--- Data excerpts ---

- H+ [periplasm] + Hesperetin 7-O-Glucuronide 3-Sulfate [periplasm] → H+ [cytosol] + Hesperetin 7-O-Glucuronide 3-Sulfate [cytosol]. Glucuronate transport in via proton symport Hesperetin 7-O-Glucuronide 3-Sulfate, periplasmatic, no gene assigned.
- Hesperetin 7-O-Glucuronide (Aglycone Of Hesperidin) [extracellular space] ⇌ Hesperetin 7-O-Glucuronide (Aglycone Of Hesperidin) [periplasm]. Hesperetin 7-O-Glucuronide (Aglycone Of Hesperidin) diffusion extracellular to periplasm, no gene assigned.
- H+ [periplasm] + Hesperetin 7-O-Glucuronide (Aglycone Of Hesperidin) [periplasm] → H+ [cytosol] + Hesperetin 7-O-Glucuronide (Aglycone Of Hesperidin) [cytosol]. Glucuronate transport in via proton symport Hesperetin 7-O-Glucuronide (Aglycone Of Hesperidin), periplasmatic, no gene assigned.
- Hesperetin 7-O-Glucuronide (Aglycone Of Hesperidin) [cytosol] → Hesperetin 7-O-Glucuronide (Aglycone Of Hesperidin) [periplasm]. beta-glucuronidase reaction product export Hesperetin 7-O-Glucuronide (Aglycone Of Hesperidin), periplasmatic, no gene assigned.
- Hesperetin 7-O-Sulfate [cytosol] → Hesperetin 7-O-Sulfate [periplasm]. beta-glucuronidase reaction product export Hesperetin 7-O-Sulfate, periplasmatic, no gene assigned.
- Hesperetin 7-O-Sulfate [extracellular space] ⇌ Hesperetin 7-O-Sulfate [periplasm]. Hesperetin 7-O-Sulfate diffusion extracellular to periplasm, no gene assigned.
- Hesperetin [cytosol] → Hesperetin [periplasm]. beta-glucuronidase reaction product export Hesperetin, periplasmatic, no gene assigned.
- Hesperetin [extracellular space] ⇌ Hesperetin [periplasm]. Hesperetin diffusion extracellular to periplasm, no gene assigned.
- Hypoxanthine [extracellular space] ⇌ Hypoxanthine [periplasm]. Hypoxanthine diffusion extracellular to periplasm, no gene assigned.
- Hypoxanthine [periplasm] → Hypoxanthine [cytosol]. Hypoxanthine transport irreversible, periplasmatic, no gene assigned.
- H+ [extracellular space] ⇌ H+ [periplasm]. proton diffusion extracellular to periplasm, no gene assigned.
- ibuprofen acyl glucuronide [extracellular space] ⇌ ibuprofen acyl glucuronide [periplasm]. ibuprofen acyl glucuronide diffusion extracellular to periplasm, no gene assigned.
- H+ [periplasm] + ibuprofen acyl glucuronide [periplasm] → H+ [cytosol] + ibuprofen acyl glucuronide [cytosol]. Glucuronate transport in via proton symport ibuprofen acyl glucuronide, periplasmatic, no gene assigned.
- ibuprofen-S [cytosol] → ibuprofen-S [periplasm]. beta-glucuronidase reaction product export ibuprofen-S, periplasmatic, no gene assigned.
- ibuprofen-S [extracellular space] ⇌ ibuprofen-S [periplasm]. ibuprofen-S diffusion extracellular to periplasm, no gene assigned.
- L-Idonate [extracellular space] ⇌ L-Idonate [periplasm]. L-Idonate diffusion extracellular to periplasm, no gene assigned.
- H+ [periplasm] + L-Idonate [periplasm] ⇌ H+ [cytosol] + L-Idonate [cytosol]. L-idonate transport via proton symport, reversible, periplasmatic (EC 3.6.3), no gene assigned.
- L-isoleucine [extracellular space] ⇌ L-isoleucine [periplasm]. L-isoleucine diffusion extracellular to periplasm, no gene assigned.
- ATP [cytosol] + H2O [cytosol] + L-isoleucine [periplasm] → ADP [cytosol] + H+ [cytosol] + L-isoleucine [cytosol] + phosphate [cytosol]. L-isoleucine transport via ABC system, periplasmatic, no gene assigned.
- H+ [periplasm] + L-isoleucine [periplasm] ⇌ H+ [cytosol] + L-isoleucine [cytosol]. L-isoleucine reversible transport via proton symport, periplasmatic, no gene assigned.
- Indomethacin Glucuronide [extracellular space] ⇌ Indomethacin Glucuronide [periplasm]. Indomethacin Glucuronide diffusion extracellular to periplasm, no gene assigned.
- H+ [periplasm] + Indomethacin Glucuronide [periplasm] → H+ [cytosol] + Indomethacin Glucuronide [cytosol]. Glucuronate transport in via proton symport Indomethacin Glucuronide, periplasmatic, no gene assigned.
One subsystem of 165179.0 (lanl/friendlyNets), a genome-scale metabolic model of Segatella copri: 3 reactions.
The model file names no subsystems; reactions are grouped by the subsystem or pathway that their identifiers have in BiGG, VMH, KEGG or MetaCyc.

1. rxn42332_c0
   (2R)-2-azaniumyl-4-{[(2R)-2-azaniumyl-2-carboxylatoethyl]sulfanyl}butanoate => Homocysteine + Dehydroalanine  (cytosol)

2. rxn41492_c0
   Dehydroalanine => 2-iminiopropanoate  (cytosol)

3. rxn44493_c0
   H2O + 2-iminiopropanoate => NH3 + Pyruvate  (cytosol)

Subsystem: L-methionine biosynthesis I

---

Exercise brief
Type out the whole listing above again, exactly as it stands.

Response for this exercise
- H+ [periplasm] + Hesperetin 7-O-Glucuronide 3-Sulfate [periplasm] → H+ [cytosol] + Hesperetin 7-O-Glucuronide 3-Sulfate [cytosol]. Glucuronate transport in via proton symport Hesperetin 7-O-Glucuronide 3-Sulfate, periplasmatic, no gene assigned.
- Hesperetin 7-O-Glucuronide (Aglycone Of Hesperidin) [extracellular space] ⇌ Hesperetin 7-O-Glucuronide (Aglycone Of Hesperidin) [periplasm]. Hesperetin 7-O-Glucuronide (Aglycone Of Hesperidin) diffusion extracellular to periplasm, no gene assigned.
- H+ [periplasm] + Hesperetin 7-O-Glucuronide (Aglycone Of Hesperidin) [periplasm] → H+ [cytosol] + Hesperetin 7-O-Glucuronide (Aglycone Of Hesperidin) [cytosol]. Glucuronate transport in via proton symport Hesperetin 7-O-Glucuronide (Aglycone Of Hesperidin), periplasmatic, no gene assigned.
- Hesperetin 7-O-Glucuronide (Aglycone Of Hesperidin) [cytosol] → Hesperetin 7-O-Glucuronide (Aglycone Of Hesperidin) [periplasm]. beta-glucuronidase reaction product export Hesperetin 7-O-Glucuronide (Aglycone Of Hesperidin), periplasmatic, no gene assigned.
- Hesperetin 7-O-Sulfate [cytosol] → Hesperetin 7-O-Sulfate [periplasm]. beta-glucuronidase reaction product export Hesperetin 7-O-Sulfate, periplasmatic, no gene assigned.
- Hesperetin 7-O-Sulfate [extracellular space] ⇌ Hesperetin 7-O-Sulfate [periplasm]. Hesperetin 7-O-Sulfate diffusion extracellular to periplasm, no gene assigned.
- Hesperetin [cytosol] → Hesperetin [periplasm]. beta-glucuronidase reaction product export Hesperetin, periplasmatic, no gene assigned.
- Hesperetin [extracellular space] ⇌ Hesperetin [periplasm]. Hesperetin diffusion extracellular to periplasm, no gene assigned.
- Hypoxanthine [extracellular space] ⇌ Hypoxanthine [periplasm]. Hypoxanthine diffusion extracellular to periplasm, no gene assigned.
- Hypoxanthine [periplasm] → Hypoxanthine [cytosol]. Hypoxanthine transport irreversible, periplasmatic, no gene assigned.
- H+ [extracellular space] ⇌ H+ [periplasm]. proton diffusion extracellular to periplasm, no gene assigned.
- ibuprofen acyl glucuronide [extracellular space] ⇌ ibuprofen acyl glucuronide [periplasm]. ibuprofen acyl glucuronide diffusion extracellular to periplasm, no gene assigned.
- H+ [periplasm] + ibuprofen acyl glucuronide [periplasm] → H+ [cytosol] + ibuprofen acyl glucuronide [cytosol]. Glucuronate transport in via proton symport ibuprofen acyl glucuronide, periplasmatic, no gene assigned.
- ibuprofen-S [cytosol] → ibuprofen-S [periplasm]. beta-glucuronidase reaction product export ibuprofen-S, periplasmatic, no gene assigned.
- ibuprofen-S [extracellular space] ⇌ ibuprofen-S [periplasm]. ibuprofen-S diffusion extracellular to periplasm, no gene assigned.
- L-Idonate [extracellular space] ⇌ L-Idonate [periplasm]. L-Idonate diffusion extracellular to periplasm, no gene assigned.
- H+ [periplasm] + L-Idonate [periplasm] ⇌ H+ [cytosol] + L-Idonate [cytosol]. L-idonate transport via proton symport, reversible, periplasmatic (EC 3.6.3), no gene assigned.
- L-isoleucine [extracellular space] ⇌ L-isoleucine [periplasm]. L-isoleucine diffusion extracellular to periplasm, no gene assigned.
- ATP [cytosol] + H2O [cytosol] + L-isoleucine [periplasm] → ADP [cytosol] + H+ [cytosol] + L-isoleucine [cytosol] + phosphate [cytosol]. L-isoleucine transport via ABC system, periplasmatic, no gene assigned.
- H+ [periplasm] + L-isoleucine [periplasm] ⇌ H+ [cytosol] + L-isoleucine [cytosol]. L-isoleucine reversible transport via proton symport, periplasmatic, no gene assigned.
- Indomethacin Glucuronide [extracellular space] ⇌ Indomethacin Glucuronide [periplasm]. Indomethacin Glucuronide diffusion extracellular to periplasm, no gene assigned.
- H+ [periplasm] + Indomethacin Glucuronide [periplasm] → H+ [cytosol] + Indomethacin Glucuronide [cytosol]. Glucuronate transport in via proton symport Indomethacin Glucuronide, periplasmatic, no gene assigned.
One subsystem of 165179.0 (lanl/friendlyNets), a genome-scale metabolic model of Segatella copri: 3 reactions.
The model file names no subsystems; reactions are grouped by the subsystem or pathway that their identifiers have in BiGG, VMH, KEGG or MetaCyc.

1. rxn42332_c0
   (2R)-2-azaniumyl-4-{[(2R)-2-azaniumyl-2-carboxylatoethyl]sulfanyl}butanoate => Homocysteine + Dehydroalanine  (cytosol)

2. rxn41492_c0
   Dehydroalanine => 2-iminiopropanoate  (cytosol)

3. rxn44493_c0
   H2O + 2-iminiopropanoate => NH3 + Pyruvate  (cytosol)

Subsystem: L-methionine biosynthesis I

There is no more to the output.